Anemone presents an installation of paper and mixed media
sculptures and drawings on mylar by former Kimmel Harding Nelson Center for the
Arts resident-artist and Omaha artist, Leslie Iwai. The exhibition opens on
Monday, May 3, 2010, at the Kimmel Harding Nelson Center for the Arts in
Nebraska City.
Iwai’s exhibition is “presented
as a garden. Its materials are mylar, ink, concrete, peonies and daffodils.” It
reflects her working process and the escape from a long winter she felt while
creating the work on her “dining room table which became [a] garden plot” as
seeds of inspiration took root. Her work is typically 3-dimensional and
installation-based but new drawings are also on display in Anemone. The forms in the drawings feel organic, as do the
paper sculptures. While working on the pieces for this exhibition, the word anemone came to Iwai’s mind. Looking up the meaning of the
word, she found that the Greek root anemos referred to wind and Anemone was the name of the daughter of the winds
in Greek mythology. “Along with the sea anemone, there are land anemones, or
‘wind flowers’, so named because it is believed that the wind causes them to
bloom. As I longed for spring, I began to see it in the work.”

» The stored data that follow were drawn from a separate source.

Organism: Niallia endozanthoxylica. Proteins placed by automatic annotation (unreviewed entries).

Sub-pathway: (S)-dihydroorotate from bicarbonate
Step 1 of 3: carbamoyl-phosphate synthase (glutamine-hydrolyzing) (EC 6.3.5.5); glutaminase (EC 3.5.1.2). Genes: carA (F4V44_08635, A0A5J5HVI8), carA (F4V44_05955, A0A5J5HX18)
  hydrogencarbonate + L-glutamine + 2 ATP + H2O = carbamoyl phosphate + L-glutamate + 2 ADP + phosphate + 2 H(+) [RHEA:18633]
  L-glutamine + H2O = L-glutamate + NH4(+) [RHEA:15889]
Step 1 of 3: carbamoyl-phosphate synthase (glutamine-hydrolyzing) (EC 6.3.5.5); carbamoyl-phosphate synthase (ammonia) (EC 6.3.4.16). Genes: carB (F4V44_08630, A0A5J5HTS4), carB (F4V44_05960, A0A5J5HX38)
  hydrogencarbonate + L-glutamine + 2 ATP + H2O = carbamoyl phosphate + L-glutamate + 2 ADP + phosphate + 2 H(+) [RHEA:18633]
  hydrogencarbonate + NH4(+) + 2 ATP = carbamoyl phosphate + 2 ADP + phosphate + 2 H(+) [RHEA:18029]
Step 2 of 3: aspartate carbamoyltransferase (EC 2.1.3.2). Genes: pyrB (F4V44_08645, A0A5J5HTT5)
  carbamoyl phosphate + L-aspartate = N-carbamoyl-L-aspartate + phosphate + H(+) [RHEA:20013]
Step 3 of 3: dihydroorotase (EC 3.5.2.3). Genes: pyrC (F4V44_08640, A0A5J5HWC4)
  (S)-dihydroorotate + H2O = N-carbamoyl-L-aspartate + H(+) [RHEA:24296]

Sub-pathway: orotate from (S)-dihydroorotate (NAD(+) route)
Step 1 of 1: dihydroorotate dehydrogenase (NAD(+)) (EC 1.3.1.14). Genes: pyrD (F4V44_08620, A0A5J5HXW5)
  (S)-dihydroorotate + NAD(+) = orotate + NADH + H(+) [RHEA:13513]
  (S)-dihydroorotate + A = orotate + AH2 [RHEA:18073]

Sub-pathway: UMP from orotate
Step 1 of 2: orotate phosphoribosyltransferase (EC 2.4.2.10). Genes: pyrE (F4V44_08610, A0A5J5HXV8)
  orotidine 5'-phosphate + diphosphate = orotate + 5-phospho-alpha-D-ribose 1-diphosphate [RHEA:10380]
Step 2 of 2: orotidine-5'-phosphate decarboxylase (EC 4.1.1.23). Genes: pyrF (F4V44_08615, A0A5J5HW56)
  orotidine 5'-phosphate + H(+) = UMP + CO2 [RHEA:11596]

Not placed at a step:
Other members. Genes: pyrK (F4V44_08625, A0A5J5HU80)

Pathway: UMP biosynthesis via de novo pathway (pyrimidine metabolism) in Niallia endozanthoxylica.
UMP biosynthesis via de novo pathway in Thermodesulfovibrio yellowstonii DSM 11347

Class: Pyrimidine metabolism. Proteins placed by automatic annotation (unreviewed entries).

Sub-pathway: (S)-dihydroorotate from bicarbonate
Step 1 of 3: carbamoyl-phosphate synthase (glutamine-hydrolyzing) (EC 6.3.5.5); glutaminase (EC 3.5.1.2). Genes: carA (THEYE_A1240, B5YLE2)
  hydrogencarbonate + L-glutamine + 2 ATP + H2O = carbamoyl phosphate + L-glutamate + 2 ADP + phosphate + 2 H(+) [RHEA:18633]
  L-glutamine + H2O = L-glutamate + NH4(+) [RHEA:15889]
Step 1 of 3: carbamoyl-phosphate synthase (glutamine-hydrolyzing) (EC 6.3.5.5); carbamoyl-phosphate synthase (ammonia) (EC 6.3.4.16). Genes: carB (THEYE_A1242, B5YLE4)
  hydrogencarbonate + L-glutamine + 2 ATP + H2O = carbamoyl phosphate + L-glutamate + 2 ADP + phosphate + 2 H(+) [RHEA:18633]
  hydrogencarbonate + NH4(+) + 2 ATP = carbamoyl phosphate + 2 ADP + phosphate + 2 H(+) [RHEA:18029]
Step 2 of 3: aspartate carbamoyltransferase (EC 2.1.3.2). Genes: pyrB (THEYE_A1238, B5YLE0)
  carbamoyl phosphate + L-aspartate = N-carbamoyl-L-aspartate + phosphate + H(+) [RHEA:20013]
Step 3 of 3: dihydroorotase (EC 3.5.2.3). Genes: pyrC (THEYE_A1239, B5YLE1)
  (S)-dihydroorotate + H2O = N-carbamoyl-L-aspartate + H(+) [RHEA:24296]

Sub-pathway: UMP from orotate
Step 1 of 2: orotate phosphoribosyltransferase (EC 2.4.2.10). Genes: pyrE (THEYE_A1932, B5YI91)
  orotidine 5'-phosphate + diphosphate = orotate + 5-phospho-alpha-D-ribose 1-diphosphate [RHEA:10380]
Step 2 of 2: orotidine-5'-phosphate decarboxylase (EC 4.1.1.23). Genes: pyrF (THEYE_A1936, B5YI95)
  orotidine 5'-phosphate + H(+) = UMP + CO2 [RHEA:11596]

Not placed at a step:
Other members. Genes: pyrK (THEYE_A0542, B5YJH0)
Organism: Cyclobacterium qasimii. Proteins placed by automatic annotation (unreviewed entries).

Sub-pathway: (S)-dihydroorotate from bicarbonate
Step 1 of 3: carbamoyl-phosphate synthase (glutamine-hydrolyzing) (EC 6.3.5.5); glutaminase (EC 3.5.1.2). Genes: carA (CQA01_32070, A0A512CEQ4)
  hydrogencarbonate + L-glutamine + 2 ATP + H2O = carbamoyl phosphate + L-glutamate + 2 ADP + phosphate + 2 H(+) [RHEA:18633]
  L-glutamine + H2O = L-glutamate + NH4(+) [RHEA:15889]
Step 2 of 3: aspartate carbamoyltransferase (EC 2.1.3.2). Genes: pyrB (CQA01_42250, A0A512CHL0)
  carbamoyl phosphate + L-aspartate = N-carbamoyl-L-aspartate + phosphate + H(+) [RHEA:20013]

Sub-pathway: orotate from (S)-dihydroorotate (quinone route)
Step 1 of 1: dihydroorotate dehydrogenase (quinone) (EC 1.3.5.2). Genes: pyrD (CQA01_37860, A0A512CGC2)
  (S)-dihydroorotate + a quinone = orotate + a quinol [RHEA:30187]

Sub-pathway: UMP from orotate
Step 1 of 2: orotate phosphoribosyltransferase (EC 2.4.2.10). Genes: pyrE (CQA01_38860, A0A512CGM4)
  orotidine 5'-phosphate + diphosphate = orotate + 5-phospho-alpha-D-ribose 1-diphosphate [RHEA:10380]
Step 2 of 2: orotidine-5'-phosphate decarboxylase (EC 4.1.1.23). Genes: pyrF (CQA01_37890, A0A512CGE8)
  orotidine 5'-phosphate + H(+) = UMP + CO2 [RHEA:11596]

Pathway: UMP biosynthesis via de novo pathway (pyrimidine metabolism) in Cyclobacterium qasimii.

Leslie Iwai works as in artist in Omaha, Nebraska. She is the
recipient of numerous awards and fellowships including an Individual Artist
Fellowship from the Nebraska Arts Council and a Community Arts Fellowship from
the Bemis Contemporary Arts Center in Omaha. She has been an art instructor at
the University of Nebraska-Omaha, the University of Nebraska-Lincoln, and the
Joslyn Art Museum as well as being part of several regional public art
commissions in recent years. In 2008, Iwai was a resident artist at Kimmel
Harding Nelson Center for the Arts.
The public
is invited to meet Leslie Iwai at a reception on Thursday, May 6, from 4:30 to
6:30 p.m. Anemone will
remain on exhibit through Thursday, June 17. Current Kimmel Harding Nelson
Center for the Arts resident artists will have their visual arts studios open
to visitors during the reception on Thursday, May 6, from 4:30 to 6:30 p.m.